[Dataset items]
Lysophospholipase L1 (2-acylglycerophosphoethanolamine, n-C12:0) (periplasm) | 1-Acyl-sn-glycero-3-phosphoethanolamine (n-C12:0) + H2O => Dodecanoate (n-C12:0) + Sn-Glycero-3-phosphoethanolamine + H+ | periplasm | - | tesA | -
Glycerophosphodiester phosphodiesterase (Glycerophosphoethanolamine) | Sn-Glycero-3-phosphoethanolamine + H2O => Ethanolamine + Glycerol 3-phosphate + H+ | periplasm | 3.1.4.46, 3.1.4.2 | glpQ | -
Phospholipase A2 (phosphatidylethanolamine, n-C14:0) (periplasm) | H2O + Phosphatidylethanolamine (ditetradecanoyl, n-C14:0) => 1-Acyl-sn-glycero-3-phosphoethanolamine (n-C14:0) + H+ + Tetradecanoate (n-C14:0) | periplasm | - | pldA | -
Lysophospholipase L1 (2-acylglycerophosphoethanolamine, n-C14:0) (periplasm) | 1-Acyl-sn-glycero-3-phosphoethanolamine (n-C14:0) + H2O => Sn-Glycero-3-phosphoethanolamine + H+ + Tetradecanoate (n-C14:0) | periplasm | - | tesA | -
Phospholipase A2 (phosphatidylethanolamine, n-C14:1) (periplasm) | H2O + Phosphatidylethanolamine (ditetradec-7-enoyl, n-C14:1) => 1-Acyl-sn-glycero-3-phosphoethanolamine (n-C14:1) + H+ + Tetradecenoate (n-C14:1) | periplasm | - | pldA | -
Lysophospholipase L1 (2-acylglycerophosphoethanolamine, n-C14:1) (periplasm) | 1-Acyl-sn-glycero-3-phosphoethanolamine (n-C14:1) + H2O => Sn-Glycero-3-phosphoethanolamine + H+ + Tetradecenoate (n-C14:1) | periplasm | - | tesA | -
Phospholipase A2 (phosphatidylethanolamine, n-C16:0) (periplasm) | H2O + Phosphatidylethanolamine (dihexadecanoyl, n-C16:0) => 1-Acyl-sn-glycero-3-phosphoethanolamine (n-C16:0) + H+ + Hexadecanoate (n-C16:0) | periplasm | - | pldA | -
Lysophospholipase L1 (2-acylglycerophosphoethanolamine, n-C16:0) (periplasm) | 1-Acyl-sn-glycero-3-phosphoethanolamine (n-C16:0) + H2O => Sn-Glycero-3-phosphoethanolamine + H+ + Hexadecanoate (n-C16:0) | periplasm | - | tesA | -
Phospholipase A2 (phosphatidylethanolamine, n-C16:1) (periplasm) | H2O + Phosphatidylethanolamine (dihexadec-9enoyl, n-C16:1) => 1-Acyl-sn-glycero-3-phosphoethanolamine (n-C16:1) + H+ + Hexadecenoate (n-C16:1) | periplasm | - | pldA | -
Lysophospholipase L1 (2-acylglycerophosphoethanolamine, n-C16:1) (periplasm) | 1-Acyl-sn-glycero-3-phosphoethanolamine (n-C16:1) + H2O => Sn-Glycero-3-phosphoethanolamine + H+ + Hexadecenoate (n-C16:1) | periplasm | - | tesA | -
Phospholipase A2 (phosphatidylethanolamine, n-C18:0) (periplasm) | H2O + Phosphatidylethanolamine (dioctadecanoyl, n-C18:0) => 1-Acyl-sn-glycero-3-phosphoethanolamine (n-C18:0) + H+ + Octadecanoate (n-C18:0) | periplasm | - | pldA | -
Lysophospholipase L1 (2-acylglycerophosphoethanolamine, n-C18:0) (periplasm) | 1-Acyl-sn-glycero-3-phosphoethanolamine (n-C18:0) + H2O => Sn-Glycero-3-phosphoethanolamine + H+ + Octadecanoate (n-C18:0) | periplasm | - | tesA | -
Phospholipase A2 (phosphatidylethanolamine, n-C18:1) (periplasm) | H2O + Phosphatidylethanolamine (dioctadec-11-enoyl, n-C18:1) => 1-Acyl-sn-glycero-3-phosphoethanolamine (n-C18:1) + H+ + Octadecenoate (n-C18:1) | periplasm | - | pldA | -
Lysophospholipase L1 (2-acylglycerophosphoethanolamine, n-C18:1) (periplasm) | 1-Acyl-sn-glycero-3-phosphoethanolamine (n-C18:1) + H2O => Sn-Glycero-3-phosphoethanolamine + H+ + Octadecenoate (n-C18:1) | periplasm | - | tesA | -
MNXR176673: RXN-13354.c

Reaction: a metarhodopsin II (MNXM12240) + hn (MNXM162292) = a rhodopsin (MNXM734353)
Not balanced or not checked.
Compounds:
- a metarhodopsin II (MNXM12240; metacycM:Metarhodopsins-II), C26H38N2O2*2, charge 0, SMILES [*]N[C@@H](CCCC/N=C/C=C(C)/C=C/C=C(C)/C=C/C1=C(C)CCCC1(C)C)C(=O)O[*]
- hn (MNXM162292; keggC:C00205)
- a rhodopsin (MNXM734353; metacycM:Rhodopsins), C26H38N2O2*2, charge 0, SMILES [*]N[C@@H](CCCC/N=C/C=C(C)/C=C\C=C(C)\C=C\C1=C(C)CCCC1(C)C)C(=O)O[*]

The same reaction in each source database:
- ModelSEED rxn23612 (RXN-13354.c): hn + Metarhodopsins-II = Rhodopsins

▶ **Required work**: Return only those lines that run from the one containing "The same reaction" through the end of the entries, keeping each exactly as written.

▶ **Answer section**:
The same reaction in each source database:
- ModelSEED rxn23612 (RXN-13354.c): hn + Metarhodopsins-II = Rhodopsins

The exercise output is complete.